Азизу не терпелось приняться за дело. Он наскоро умылся и перекусил. Для него вопросом номер один был контроль за размещением готовых зарядов. С местами закладки гексогена его ознакомил Юсуф:
— Вот, уважаемый, — сказал он, расстелив на ковре у ног Азиза большую карту Москвы и области. — Номера закладок в порядке установки времени. Первый взрыв будет здесь, это называется Каширская. Второй вот здесь, на улице Гуриевича. Третий под Москвой, в Жлобне. Это элитный интернат детей российских политиков.
— Тут у меня есть возражение, уважаемый, — перебил его Усман. — Я думаю, что не стоит нам трогать интернат. По крайней мере пока.
— Да? — удивился Азиз, машинально перебирая зеленые, крупные четки. — Почему мы должны жалеть детей этих безбожников?
— О, цэ так… Но если мы сейчас взорвем простых москвичей, всякую мелочь без больших денег и связей, то гнев властей и населения выльется на чеченцев.

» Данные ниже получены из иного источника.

Column: 41598_2017_8329_MOESM2_ESM.xlsx-Up_FDR-Gene
Caption: characteristic direction (with false discovery rates lower than 0.05) are reported in Supplementary File **SF2**  Supplementary file 2
Genes (970): ABCC3, ABCD3, ABLIM1, ACAD10, ACOT7, ADAM10, ADAM15, ADAM9, ADGRG6, ADM5, AFF3, AGAP1, AGAP3, AGFG1, AGPAT3, AGR2, AGRN, AGTRAP, AHNAK2, AIP, AK2, AKIRIN2, AKR1C1, AKR1C2, AKR1C3, AKT1S1, ALKBH7, AMMECR1, ANK2, ANKFY1, ANLN, ANP32E, APH1A, APLP2, ARF6, ARFGEF1, ARFGEF2, ARFIP1, ARG2, ARHGAP29, ARHGAP5, ARHGDIA, ARHGEF2, ARID1A, ARIH2, ASAH1, ASAP3, ASCC1, ASCL1, ASNS, ASPH, ASPM, ASS1, ASXL2, ATF2, ATL2, ATP11A, ATP13A3, ATP2B4, ATP6V1C1, AURKB, BACE2, BARD1, BAX, BCAT2, BCL2L1, BCL2L13, BHLHE41, BIRC5, BLVRA, BPNT1, BRCA1, BRIP1, BSG, BTF3L4, BTG2, BUB1, BUB1B, C1QBP, C4orf46, C5orf22, CAB39, CALU, CAMKK2, CANX, CAPRIN1, CAPS, CARNMT1, CARS1, CASP8, CBFA2T2, CBFB, CBS, CBX4, CBX5, CCDC122, CCDC125, CCDC22, CCDC88A, CCNA2, CCNB1, CCNB2, CCNE2, CCNF, CCNL2, CCT2, CD276, CD320, CD44, CD46, CD55, CD58, CD99L2, CDC20, CDC42EP4, CDC42SE2, CDC50A, CDC5L, CDC6, CDC7, CDCA2, CDCA3, CDCA8, CDH1, CDK1, CDK13, CDK2, CDK5RAP2, CDKAL1, CDKN2B, CDKN3, CDS2, CDV3, CEACAM5, CELF1, CELSR1, CENPA, CENPF, CEP20, CEP295, CEP55, CEP97, CFL2, CHCHD3, CHEK1, CHP1, CHRDL1, CHRM3, CHRNA4, CIRBP, CIZ1, CKAP5, CLDN1, CLEC2D, CLIC4, CLK4, CMBL, CNNM2, CNOT1, CNOT3, CNOT6L, CNR1, COL11A1, COL4A6, COPA, CPD, CPN1, CPNE3, CPVL, CREB1, CRIP2, CRKL, CRTAP, CRYZL1, CTDSPL2, CTH, CTLA4, CTNNA1, CTTN, CYB5R3, CYB5R5, CYC1, CYRIB, CYTH3, DAPK1, DAZAP2, DBF4B, DBT, DCAF15, DDIT4, DDIT4L, DDR2, DDX11, DDX17, DDX3X, DDX42, DEPDC1, DEPDC1B, DESI2, DHCR7, DHPS, DHX36, DHX9, DIS3L2, DLAT, DLEC1, DLG1, DLGAP5, DOCK5, DOCK6, DPP9, DSG2, DST, DSTYK, DTL, DTNA, DTNBP1, DUS3L, DUSP19, DUSP3, DVL2, DYNC2H1, E2F7, ECI1, ECT2, EEF1A2, EFNA5, EHMT1, EHMT2, EIF2S3, EIF3B, EIF4B, EIF4EBP1, EIF4G1, EIF5A, ELAVL1, ELL, ELMO2, EML2, EML4, ENKD1, ENO1, ENSA, EPAS1, EPCAM, EPHA3, EPHA4, EPHX1, EPRS1, ERAP2, ERBB2, ERLIN1, ESPL1, ESYT2, ETNK1, ETS1, ETV1, ETV4, EXO1, EXOC4, EXOC5, EXOC6, EXOSC2, EYA4, EZH2, EZR, F11R, F12, FADS2, FADS3, FAF1, FAH, FAHD2A, FAHD2B, FAM161A, FAM168B, FARSB, FAXC, FBXO28, FBXO38, FBXW11, FEN1, FERMT2, FGF12, FGF13, FIP1L1, FLAD1, FLII, FLNA, FLNB, FLOT2, FLYWCH1, FNBP1L, FOXK2, FOXM1, FOXRED2, FRMD4A, FSD1L, FUS, FYCO1, FYTTD1, FZD6, G2E3, G3BP1, G3BP2, G6PD, GADD45GIP1, GANAB, GART, GAS2L3, GATD3, GDI2, GEMIN8, GEN1, GFM2, GFRA1, GGA2, GGH, GINS1, GLE1, GLS, GM2A, GNA13, GNG12, GNG4, GNL3L, GNS, GOLGA8A, GOLGA8B, GOPC, GPM6B, GPR39, GPSM2, GPX1, GRB10, GRB7, GRIN2A, GRK2, GRPEL2, GSK3B, GSN, GSR, GSTM4, GSTT2, GSTT2B, GTF2F1, GTF2H2, GTF2I, GTPBP2, GTSE1, GUF1, HACD2, HACD3, HADHA, HEY1, HIBADH, HINT3, HIPK1, HJURP, HKDC1, HMGB2, HMGB3, HMMR, HNRNPC, HNRNPH1, HNRNPU, HOXA10, HOXA7, HOXD4, HOXD8, HP1BP3, HPCAL1, HPS3, HPSE, HS6ST2, HSF1, HSP90AA1, HSP90AB1, HSPA4, HSPD1, IAH1, ICE2, ID4, IFI27, IFI44L, IFIH1, IFIT2, IFT56, IFT70A, IGF2BP2, IGSF3, IL13RA1, IL1A, IL6ST, ILF3, INF2, INHBE, IQGAP1, IQGAP3, IRAK1, ISYNA1, ITGA10, ITGB1BP1, ITGB3, ITGB4, ITGB8, ITPR3, JUND, KBTBD2, KCNT2, KCTD5, KDM1B, KDM5A, KDM6A, KICS2, KIF11, KIF14, KIF15, KIF18B, KIF20A, KIF22, KIF23, KIF2C, KIF4A, KLF5, KLF6, KLHL24, KNL1, KRT80, LAMA5, LAMB1, LAMP1, LAPTM4B, LARP4B, LBR, LDLR, LEPR, LGALS1, LGALS3BP, LIMD1, LIN7C, LMLN, LMNB1, LONP1, LPP, LRATD2, LRCH3, LRPPRC, LRRFIP1, LRSAM1, LSM11, LSM2, LSM4, LSS, LTAP1, LURAP1L, LY6E, MACROD1, MAD2L1, MAGEA12, MAGEA3, MAGEA6, MAGEC1, MAP2K2, MAP3K1, MAP3K2, MAP3K7, MAPK1, MAPK14, MAPKAPK3, MARS2, MAT2A, MAU2, MAVS, MAZ, MBIP, MBNL1, MBNL2, MBTPS2, MCAM, MCCC2, MCL1, MCM10, MCM2, MCM3AP, MCM4, MCM5, MCM7, MDM2, MDM4, MEF2C, MELTF, MET, MEX3C, MFAP3, MFN1, MFN2, MGAT4B, MKI67, MKLN1, MKRN2, MND1, MNS1, MOCS3, MOV10, MPHOSPH9, MRPL30, MRPL43, MRPL44, MRPS12, MRPS18B, MRPS2, MSH6, MTA1, MTMR1, MTREX, MTUS1, MVK, MYBL1, MYBL2, MYSM1, NADK, NAMPT, NAP1L4, NBEAL2, NBR1, NCAM1, NCAPG, NCAPG2, NCAPH, NCBP2, NCKIPSD, NCOA2, NCOR1, NDC1, NDC80, NDFIP2, NECAB3, NEK2, NELFCD, NEMP1, NETO2, NF1, NFATC3, NFE2, NFE2L2, NFYB, NGEF, NHSL1, NIBAN1, NIPA1, NIPSNAP1, NMD3, NME1, NNT, NOLC1, NONO, NOTCH2, NPIPB4, NPY, NQO1, NR2F6, NRN1, NRP2, NSD2, NSMAF, NT5C, NUDT21, NUF2, NUMA1, NUP210, NUP98, NUPR1, NUSAP1, OBSCN, OIP5, OSBPL10, OSBPL6, OSMR, P4HB, PACRGL, PAICS, PALMD, PALS1, PARP1, PATZ1, PAX8, PBK, PCBD1, PCDHGA11, PCDHGA8, PCDHGC3, PCDHGC5, PCIF1, PCLAF, PDCD5, PDE7A, PDGFC, PDLIM3, PDLIM5, PDP2, PDPR, PDXDC1, PDZK1, PEG10, PFN1, PGRMC1, PHB1, PHGDH, PIK3C2A, PITX1, PITX2, PKM, PKMYT1, PKN2, PLAC8, PLAU, PLD1, PLEC, PLEKHB1, PLEKHH1, PLK1, PLK2, PLPBP, PLXNB1, PNISR, PNRC2, POGZ, POLD1, POLDIP3, POLE, POLH, POLQ, POLR1C, POLRMT, POMGNT1, POMZP3, PON1, PPARA, PPFIBP1, PPIE, PPIF, PPP1R9A, PPP2R2C, PPP2R5D, PPP4R3A, PQBP1, PRAME, PRDX5, PREPL, PRKAB1, PRKAR1A, PRKAR2A, PRKDC, PRP4K, PRPF6, PRPSAP1, PRR14, PRRC2C, PRSS33, PSAT1, PSCA, PSEN1, PSIP1, PSMC3, PSPC1, PTBP1, PTGES, PTGR1, PTPN11, PTPN12, PTPN5, PTPRA, PTPRG, PTPRJ, PTPRS, PVR, PXN, RAB5A, RAB6A, RAB8B, RABEP1, RABGAP1L, RABIF, RAD21, RAD23A, RAD54L, RALGAPA2, RALGPS2, RANBP2, RANGAP1, RASAL2, RASGEF1A, RBFOX2, RBM14, RBM22, RBM33, RBM48, RBM5, RBP7, RC3H1, RC3H2, RCC1, RDX, REEP3, REPIN1, RERE, RFC5, RFXANK, RGS20, RHBDD2, RHBDF1, RHOA, RHOB, RHOBTB3, RHPN2, RIBC2, RIGI, RIMKLB, RIPK4, RNF144B, RNF157, RPAP3, RPS21, RRBP1, RRM1, RRM2, RXRB, S100A10, SACK1D, SAE1, SAFB, SAMD4B, SAMHD1, SCARB1, SCARB2, SCD, SCEL, SCYL2, SEC61A1, SEC63, SENP1, SEPTIN2, SETD3, SETD5, SFXN4, SH3GLB2, SHCBP1, SHMT1, SHMT2, SIAH1, SIK3, SIKE1, SKA1, SKAP2, SKIC3, SKP2, SLAIN2, SLC16A1, SLC19A1, SLC22A23, SLC25A23, SLC25A37, SLC25A39, SLC26A6, SLC27A2, SLC2A11, SLC2A4RG, SLC38A10, SLC39A14, SLC39A6, SLC3A2, SLC48A1, SLC52A2, SLC7A11, SLC7A5, SLFN13, SLITRK6, SLMAP, SMAD1, SMAD3, SMARCC1, SMARCC2, SMC3, SMC4, SMG7, SMKR1, SMURF1, SNAP23, SNAPC1, SNTB1, SNX19, SNX27, SNX7, SORCS3, SORT1, SOS2, SP1, SP110, SPAG5, SPAST, SPATA6, SPATC1L, SPC25, SPDYE2, SPG7, SPIRE1, SPP1, SPRR3, SPTBN1, SPTLC1, SQLE, SRGAP2B, SRPRA, SRRT, SRSF1, SRSF3, SRSF4, SSR1, SSRP1, STAT1, STAT2, STAT5B, STEAP3, STON2, STX16, STX3, STYX, SUPT16H, SUSD2, SWAP70, SYNGR2, SYT12, TAC1, TACC3, TAF6L, TAF9B, TAOK1, TAPBP, TBCD, TBL1XR1, TCAIM, TCEA2, TCF3, TECR, TENT2, TENT5B, TFAP2A, TFE3, TFRC, TGFA, THNSL1, THRAP3, TIA1, TIMELESS, TIMM44, TJP1, TK1, TKT, TLE1, TMCC1, TMED2, TMEM106C, TMEM121, TMEM234, TMEM255A, TMEM259, TMEM38B, TMEM53, TMEM9, TMEM97, TMOD3, TMPO, TMTC1, TMTC4, TMX1, TNC, TNFRSF10B, TNNT1, TNRC6C, TOP2A, TP53, TP63, TPD52, TPR, TPX2, TRA2A, TRAK1, TRAM1, TRIB3, TRIM16, TRIM2, TRIM47, TRIO, TROAP, TRRAP, TSN, TSPAN12, TSPAN2, TTK, TUBGCP2, TUSC3, TUT7, TWF1, TXLNG, TXNIP, TYMS, TYRO3, TYSND1, UBA6, UBE2C, UBE2H, UBE2T, UBE3C, UBE4B, UBR4, UBTF, UBXN4, UBXN6, UCKL1, UEVLD, UGCG, UNC93B1, UPF3A, UQCRC1, USP10, USP19, USP21, USP34, USP42, VAMP3, VARS1, VDAC1, VEGFA, VMP1, VPS26C, VPS35, WAPL, WARS2, WASL, WBP11, WDR1, WDR48, WDR59, WDR6, WDR76, WDTC1, WSB1, WWP2, XPO1, XPO5, XPO7, XRCC5, XRN2, YKT6, YWHAE, YWHAZ, ZBTB18, ZBTB38, ZDHHC5, ZFP36L2, ZMYND11, ZNF160, ZNF24, ZNF277, ZNF317, ZNF644, ZNF655, ZNF692, ZSWIM7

Но если мы заденем тех, у кого есть влияние? Тогда им мало будет Чечни. Русские будут вдвойне, втройне мстительны, если обидеть детей и напугать жен власть предержащих. Понимаешь? Зачем нам лишние проблемы?
— Там, в интернате, уже все подготовлено, — предупредил Юсуф. — И нейтрализовать заряд будет непросто.
— Аллах велик, — задумчиво напомнил Азиз. — Не подобает душе умереть иначе, как с дозволения Аллаха и в установленный в писании срок. Только он знает, кому пришло время. Но вот очередность взрывов надо изменить. Первым будет здесь, где Южный порт? — он ткнул пальцем в карту в районе улицы Гуриевича. — Вторым тут, на Каширке. А потом интернат, третьим номером, на закуску, как говорят русские.